Segment Start: Information given

IMP biosynthesis via de novo pathway in Moraxella caviae

Class: Purine metabolism. Proteins placed by automatic annotation (unreviewed entries).

Sub-pathway: IMP from 5-formamido-1-(5-phospho-D-ribosyl)imidazole-4-carboxamide
Step 1 of 1: IMP cyclohydrolase (EC 3.5.4.10); phosphoribosylaminoimidazolecarboxamide formyltransferase (EC 2.1.2.3). Genes: purH (B0181_08885, A0A1S9ZX83)
  IMP + H2O = 5-formamido-1-(5-phospho-D-ribosyl)imidazole-4-carboxamide [RHEA:18445]
  (6R)-10-formyltetrahydrofolate + 5-amino-1-(5-phospho-beta-D-ribosyl)imidazole-4-carboxamide = 5-formamido-1-(5-phospho-D-ribosyl)imidazole-4-carboxamide + (6S)-5,6,7,8-tetrahydrofolate [RHEA:22192]

Sub-pathway: N(1)-(5-phospho-D-ribosyl)glycinamide from 5-phospho-alpha-D-ribose 1-diphosphate
Step 1 of 2: amidophosphoribosyltransferase (EC 2.4.2.14). Genes: purF (B0181_02975, A0A1T0A6Z8)
  5-phospho-beta-D-ribosylamine + L-glutamate + diphosphate = 5-phospho-alpha-D-ribose 1-diphosphate + L-glutamine + H2O [RHEA:14905]
Step 2 of 2: phosphoribosylamine--glycine ligase (EC 6.3.4.13). Genes: purD (B0181_02140, A0A1T0A8U6)
  5-phospho-beta-D-ribosylamine + glycine + ATP = N(1)-(5-phospho-beta-D-ribosyl)glycinamide + ADP + phosphate + H(+) [RHEA:17453]

Sub-pathway: N(2)-formyl-N(1)-(5-phospho-D-ribosyl)glycinamide from N(1)-(5-phospho-D-ribosyl)glycinamide (10-formyl THF route)
Step 1 of 1: phosphoribosylglycinamide formyltransferase 1 (EC 2.1.2.2). Genes: purN (B0181_09870, A0A1S9ZWE9)
  N(1)-(5-phospho-beta-D-ribosyl)glycinamide + (6R)-10-formyltetrahydrofolate = N(2)-formyl-N(1)-(5-phospho-beta-D-ribosyl)glycinamide + (6S)-5,6,7,8-tetrahydrofolate + H(+) [RHEA:15053]

Sub-pathway: 5-amino-1-(5-phospho-D-ribosyl)imidazole from N(2)-formyl-N(1)-(5-phospho-D-ribosyl)glycinamide
Step 1 of 2: phosphoribosylformylglycinamidine synthase (EC 6.3.5.3). Genes: purL (B0181_04310, A0A1T0A5G1)
  N(2)-formyl-N(1)-(5-phospho-beta-D-ribosyl)glycinamide + L-glutamine + ATP + H2O = 2-formamido-N(1)-(5-O-phospho-beta-D-ribosyl)acetamidine + L-glutamate + ADP + phosphate + H(+) [RHEA:17129]
Step 2 of 2: phosphoribosylformylglycinamidine cyclo-ligase (EC 6.3.3.1). Genes: purM (B0181_09865, A0A1S9ZW47)
  2-formamido-N(1)-(5-O-phospho-beta-D-ribosyl)acetamidine + ATP = 5-amino-1-(5-phospho-beta-D-ribosyl)imidazole + ADP + phosphate + H(+) [RHEA:23032]

Sub-pathway: 5-amino-1-(5-phospho-D-ribosyl)imidazole-4-carboxylate from 5-amino-1-(5-phospho-D-ribosyl)imidazole (N5-CAIR route)
Step 1 of 2: 5-(carboxyamino)imidazole ribonucleotide synthase (EC 6.3.4.18). Genes: purK (B0181_01670, A0A1T0A9R2)
  5-amino-1-(5-phospho-beta-D-ribosyl)imidazole + hydrogencarbonate + ATP = 5-carboxyamino-1-(5-phospho-D-ribosyl)imidazole + ADP + phosphate + 2 H(+) [RHEA:19317]
Step 2 of 2: 5-(carboxyamino)imidazole ribonucleotide mutase (EC 5.4.99.18). Genes: purE (B0181_01665, A0A1T0AAZ8)
  5-carboxyamino-1-(5-phospho-D-ribosyl)imidazole + H(+) = 5-amino-1-(5-phospho-D-ribosyl)imidazole-4-carboxylate [RHEA:13193]

Sub-pathway: 5-amino-1-(5-phospho-D-ribosyl)imidazole-4-carboxamide from 5-amino-1-(5-phospho-D-ribosyl)imidazole-4-carboxylate
Step 1 of 2: phosphoribosylaminoimidazolesuccinocarboxamide synthase (EC 6.3.2.6). Genes: purC (B0181_02770, A0A1T0A7I3)
  5-amino-1-(5-phospho-D-ribosyl)imidazole-4-carboxylate + L-aspartate + ATP = (2S)-2-[5-amino-1-(5-phospho-beta-D-ribosyl)imidazole-4-carboxamido]succinate + ADP + phosphate + 2 H(+) [RHEA:22628]
Step 2 of 2: adenylosuccinate lyase (EC 4.3.2.2). Genes: B0181_10955 (A0A1S9ZUF2)
  (2S)-2-[5-amino-1-(5-phospho-beta-D-ribosyl)imidazole-4-carboxamido]succinate = 5-amino-1-(5-phospho-beta-D-ribosyl)imidazole-4-carboxamide + fumarate [RHEA:23920]
  N(6)-(1,2-dicarboxyethyl)-AMP = fumarate + AMP [RHEA:16853]

Sub-pathway: formate from 10-formyl-5,6,7,8-tetrahydrofolate
Step 1 of 1: formyltetrahydrofolate deformylase (EC 3.5.1.10). Genes: purU (B0181_00975, A0A1T0ABH6)
  (6R)-10-formyltetrahydrofolate + H2O = (6S)-5,6,7,8-tetrahydrofolate + formate + H(+) [RHEA:19833]
IMP biosynthesis via de novo pathway in Malaciobacter molluscorum LMG 25693

Class: Purine metabolism. Proteins placed by automatic annotation (unreviewed entries).

Sub-pathway: IMP from 5-formamido-1-(5-phospho-D-ribosyl)imidazole-4-carboxamide
Step 1 of 1: IMP cyclohydrolase (EC 3.5.4.10); phosphoribosylaminoimidazolecarboxamide formyltransferase (EC 2.1.2.3). Genes: purH (CPU12_07380, A0A2G1DI10)
  IMP + H2O = 5-formamido-1-(5-phospho-D-ribosyl)imidazole-4-carboxamide [RHEA:18445]
  (6R)-10-formyltetrahydrofolate + 5-amino-1-(5-phospho-beta-D-ribosyl)imidazole-4-carboxamide = 5-formamido-1-(5-phospho-D-ribosyl)imidazole-4-carboxamide + (6S)-5,6,7,8-tetrahydrofolate [RHEA:22192]

Sub-pathway: N(1)-(5-phospho-D-ribosyl)glycinamide from 5-phospho-alpha-D-ribose 1-diphosphate
Step 1 of 2: amidophosphoribosyltransferase (EC 2.4.2.14). Genes: purF (CPU12_03525, A0A2G1DKB5)
  5-phospho-beta-D-ribosylamine + L-glutamate + diphosphate = 5-phospho-alpha-D-ribose 1-diphosphate + L-glutamine + H2O [RHEA:14905]
Step 2 of 2: phosphoribosylamine--glycine ligase (EC 6.3.4.13). Genes: purD (CPU12_09525, A0A2G1DGN8)
  5-phospho-beta-D-ribosylamine + glycine + ATP = N(1)-(5-phospho-beta-D-ribosyl)glycinamide + ADP + phosphate + H(+) [RHEA:17453]

Sub-pathway: N(2)-formyl-N(1)-(5-phospho-D-ribosyl)glycinamide from N(1)-(5-phospho-D-ribosyl)glycinamide (10-formyl THF route)
Step 1 of 1: phosphoribosylglycinamide formyltransferase 1 (EC 2.1.2.2). Genes: purN (CPU12_08080, A0A2G1DHG7)
  N(1)-(5-phospho-beta-D-ribosyl)glycinamide + (6R)-10-formyltetrahydrofolate = N(2)-formyl-N(1)-(5-phospho-beta-D-ribosyl)glycinamide + (6S)-5,6,7,8-tetrahydrofolate + H(+) [RHEA:15053]

Sub-pathway: N(2)-formyl-N(1)-(5-phospho-D-ribosyl)glycinamide from N(1)-(5-phospho-D-ribosyl)glycinamide (formate route)
Step 1 of 1: phosphoribosylglycinamide formyltransferase 2 (EC 6.3.1.21). Genes: purT (CPU12_13070, A0A2G1DEZ8)
  N(1)-(5-phospho-beta-D-ribosyl)glycinamide + formate + ATP = N(2)-formyl-N(1)-(5-phospho-beta-D-ribosyl)glycinamide + ADP + phosphate + H(+) [RHEA:24829]

Sub-pathway: 5-amino-1-(5-phospho-D-ribosyl)imidazole from N(2)-formyl-N(1)-(5-phospho-D-ribosyl)glycinamide
Step 1 of 2: phosphoribosylformylglycinamidine synthase (EC 6.3.5.3). Genes: purS (CPU12_12055, A0A2G1DF90), purL (CPU12_07385, A0A2G1DHX4)
  N(2)-formyl-N(1)-(5-phospho-beta-D-ribosyl)glycinamide + L-glutamine + ATP + H2O = 2-formamido-N(1)-(5-O-phospho-beta-D-ribosyl)acetamidine + L-glutamate + ADP + phosphate + H(+) [RHEA:17129]
Step 1 of 2: phosphoribosylformylglycinamidine synthase (EC 6.3.5.3); glutaminase (EC 3.5.1.2). Genes: purQ (CPU12_12050, A0A2G1DFC7)
  N(2)-formyl-N(1)-(5-phospho-beta-D-ribosyl)glycinamide + L-glutamine + ATP + H2O = 2-formamido-N(1)-(5-O-phospho-beta-D-ribosyl)acetamidine + L-glutamate + ADP + phosphate + H(+) [RHEA:17129]
  L-glutamine + H2O = L-glutamate + NH4(+) [RHEA:15889]
Step 2 of 2: phosphoribosylformylglycinamidine cyclo-ligase (EC 6.3.3.1). Genes: purM (CPU12_13090, A0A2G1DEP4)
  2-formamido-N(1)-(5-O-phospho-beta-D-ribosyl)acetamidine + ATP = 5-amino-1-(5-phospho-beta-D-ribosyl)imidazole + ADP + phosphate + H(+) [RHEA:23032]

Sub-pathway: 5-amino-1-(5-phospho-D-ribosyl)imidazole-4-carboxylate from 5-amino-1-(5-phospho-D-ribosyl)imidazole (N5-CAIR route)
Step 2 of 2: 5-(carboxyamino)imidazole ribonucleotide mutase (EC 5.4.99.18). Genes: purE (CPU12_05370, A0A2G1DIT1)
  5-carboxyamino-1-(5-phospho-D-ribosyl)imidazole + H(+) = 5-amino-1-(5-phospho-D-ribosyl)imidazole-4-carboxylate [RHEA:13193]

Sub-pathway: 5-amino-1-(5-phospho-D-ribosyl)imidazole-4-carboxamide from 5-amino-1-(5-phospho-D-ribosyl)imidazole-4-carboxylate
Step 1 of 2: phosphoribosylaminoimidazolesuccinocarboxamide synthase (EC 6.3.2.6). Genes: CPU12_12060 (A0A2G1DFB6)
  5-amino-1-(5-phospho-D-ribosyl)imidazole-4-carboxylate + L-aspartate + ATP = (2S)-2-[5-amino-1-(5-phospho-beta-D-ribosyl)imidazole-4-carboxamido]succinate + ADP + phosphate + 2 H(+) [RHEA:22628]
Step 2 of 2: adenylosuccinate lyase (EC 4.3.2.2). Genes: CPU12_07990 (A0A2G1DHB3)
  N(6)-(1,2-dicarboxyethyl)-AMP = fumarate + AMP [RHEA:16853]
  (2S)-2-[5-amino-1-(5-phospho-beta-D-ribosyl)imidazole-4-carboxamido]succinate = 5-amino-1-(5-phospho-beta-D-ribosyl)imidazole-4-carboxamide + fumarate [RHEA:23920]

Sub-pathway: formate from 10-formyl-5,6,7,8-tetrahydrofolate
Step 1 of 1: formyltetrahydrofolate deformylase (EC 3.5.1.10). Genes: purU (CPU12_01565, A0A2G1DKH5)
  (6R)-10-formyltetrahydrofolate + H2O = (6S)-5,6,7,8-tetrahydrofolate + formate + H(+) [RHEA:19833]
IMP biosynthesis via de novo pathway in Actinomadura kijaniata

Class: Purine metabolism. Proteins placed by automatic annotation (unreviewed entries).

Sub-pathway: IMP from 5-formamido-1-(5-phospho-D-ribosyl)imidazole-4-carboxamide
Step 1 of 1: IMP cyclohydrolase (EC 3.5.4.10); phosphoribosylaminoimidazolecarboxamide formyltransferase (EC 2.1.2.3). Genes: purH (HNR61_006185, A0A7W3LUF5)
  IMP + H2O = 5-formamido-1-(5-phospho-D-ribosyl)imidazole-4-carboxamide [RHEA:18445]
  (6R)-10-formyltetrahydrofolate + 5-amino-1-(5-phospho-beta-D-ribosyl)imidazole-4-carboxamide = 5-formamido-1-(5-phospho-D-ribosyl)imidazole-4-carboxamide + (6S)-5,6,7,8-tetrahydrofolate [RHEA:22192]

Sub-pathway: N(1)-(5-phospho-D-ribosyl)glycinamide from 5-phospho-alpha-D-ribose 1-diphosphate
Step 1 of 2: amidophosphoribosyltransferase (EC 2.4.2.14). Genes: purF (HNR61_001647, A0A7W3LKY4)
  5-phospho-beta-D-ribosylamine + L-glutamate + diphosphate = 5-phospho-alpha-D-ribose 1-diphosphate + L-glutamine + H2O [RHEA:14905]
Step 2 of 2: phosphoribosylamine--glycine ligase (EC 6.3.4.13). Genes: purD (HNR61_001782, A0A7W3LL78)
  5-phospho-beta-D-ribosylamine + glycine + ATP = N(1)-(5-phospho-beta-D-ribosyl)glycinamide + ADP + phosphate + H(+) [RHEA:17453]

Sub-pathway: N(2)-formyl-N(1)-(5-phospho-D-ribosyl)glycinamide from N(1)-(5-phospho-D-ribosyl)glycinamide (10-formyl THF route)
Step 1 of 1: phosphoribosylglycinamide formyltransferase 1 (EC 2.1.2.2). Genes: purN (HNR61_006184, A0A7W3LUN6)
  N(1)-(5-phospho-beta-D-ribosyl)glycinamide + (6R)-10-formyltetrahydrofolate = N(2)-formyl-N(1)-(5-phospho-beta-D-ribosyl)glycinamide + (6S)-5,6,7,8-tetrahydrofolate + H(+) [RHEA:15053]

Sub-pathway: 5-amino-1-(5-phospho-D-ribosyl)imidazole from N(2)-formyl-N(1)-(5-phospho-D-ribosyl)glycinamide
Step 1 of 2: phosphoribosylformylglycinamidine synthase (EC 6.3.5.3). Genes: purL (HNR61_001658, A0A7W3LKZ1), purS (HNR61_001661, A0A7W3LL25)
  N(2)-formyl-N(1)-(5-phospho-beta-D-ribosyl)glycinamide + L-glutamine + ATP + H2O = 2-formamido-N(1)-(5-O-phospho-beta-D-ribosyl)acetamidine + L-glutamate + ADP + phosphate + H(+) [RHEA:17129]
Step 1 of 2: phosphoribosylformylglycinamidine synthase (EC 6.3.5.3); glutaminase (EC 3.5.1.2). Genes: purQ (HNR61_001659, A0A7W3LKY6)
  N(2)-formyl-N(1)-(5-phospho-beta-D-ribosyl)glycinamide + L-glutamine + ATP + H2O = 2-formamido-N(1)-(5-O-phospho-beta-D-ribosyl)acetamidine + L-glutamate + ADP + phosphate + H(+) [RHEA:17129]
  L-glutamine + H2O = L-glutamate + NH4(+) [RHEA:15889]
Step 2 of 2: phosphoribosylformylglycinamidine cyclo-ligase (EC 6.3.3.1). Genes: purM (HNR61_001646, A0A7W3LL14)
  2-formamido-N(1)-(5-O-phospho-beta-D-ribosyl)acetamidine + ATP = 5-amino-1-(5-phospho-beta-D-ribosyl)imidazole + ADP + phosphate + H(+) [RHEA:23032]

Sub-pathway: 5-amino-1-(5-phospho-D-ribosyl)imidazole-4-carboxylate from 5-amino-1-(5-phospho-D-ribosyl)imidazole (N5-CAIR route)
Step 1 of 2: 5-(carboxyamino)imidazole ribonucleotide synthase (EC 6.3.4.18). Genes: purK (HNR61_006264, A0A7W3LUR6)
  5-amino-1-(5-phospho-beta-D-ribosyl)imidazole + hydrogencarbonate + ATP = 5-carboxyamino-1-(5-phospho-D-ribosyl)imidazole + ADP + phosphate + 2 H(+) [RHEA:19317]
Step 2 of 2: 5-(carboxyamino)imidazole ribonucleotide mutase (EC 5.4.99.18). Genes: purE (HNR61_006265, A0A7W3LUL8)
  5-carboxyamino-1-(5-phospho-D-ribosyl)imidazole + H(+) = 5-amino-1-(5-phospho-D-ribosyl)imidazole-4-carboxylate [RHEA:13193]

Sub-pathway: 5-amino-1-(5-phospho-D-ribosyl)imidazole-4-carboxamide from 5-amino-1-(5-phospho-D-ribosyl)imidazole-4-carboxylate
Step 1 of 2: phosphoribosylaminoimidazolesuccinocarboxamide synthase (EC 6.3.2.6). Genes: purC (HNR61_002356, A0A7W3QL94)
  5-amino-1-(5-phospho-D-ribosyl)imidazole-4-carboxylate + L-aspartate + ATP = (2S)-2-[5-amino-1-(5-phospho-beta-D-ribosyl)imidazole-4-carboxamido]succinate + ADP + phosphate + 2 H(+) [RHEA:22628]
Step 2 of 2: adenylosuccinate lyase (EC 4.3.2.2). Genes: HNR61_001783 (A0A7W3QK91)
  (2S)-2-[5-amino-1-(5-phospho-beta-D-ribosyl)imidazole-4-carboxamido]succinate = 5-amino-1-(5-phospho-beta-D-ribosyl)imidazole-4-carboxamide + fumarate [RHEA:23920]
  N(6)-(1,2-dicarboxyethyl)-AMP = fumarate + AMP [RHEA:16853]

Sub-pathway: formate from 10-formyl-5,6,7,8-tetrahydrofolate
Step 1 of 1: formyltetrahydrofolate deformylase (EC 3.5.1.10). Genes: purU (HNR61_002869, A0A7W3QLQ5)
  (6R)-10-formyltetrahydrofolate + H2O = (6S)-5,6,7,8-tetrahydrofolate + formate + H(+) [RHEA:19833]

Segment End: Information given

• **Exercise**: A single number is the answer: the count of lines above that include the string "amidophosphoribosyltransferase".

• **Worked solution**: 3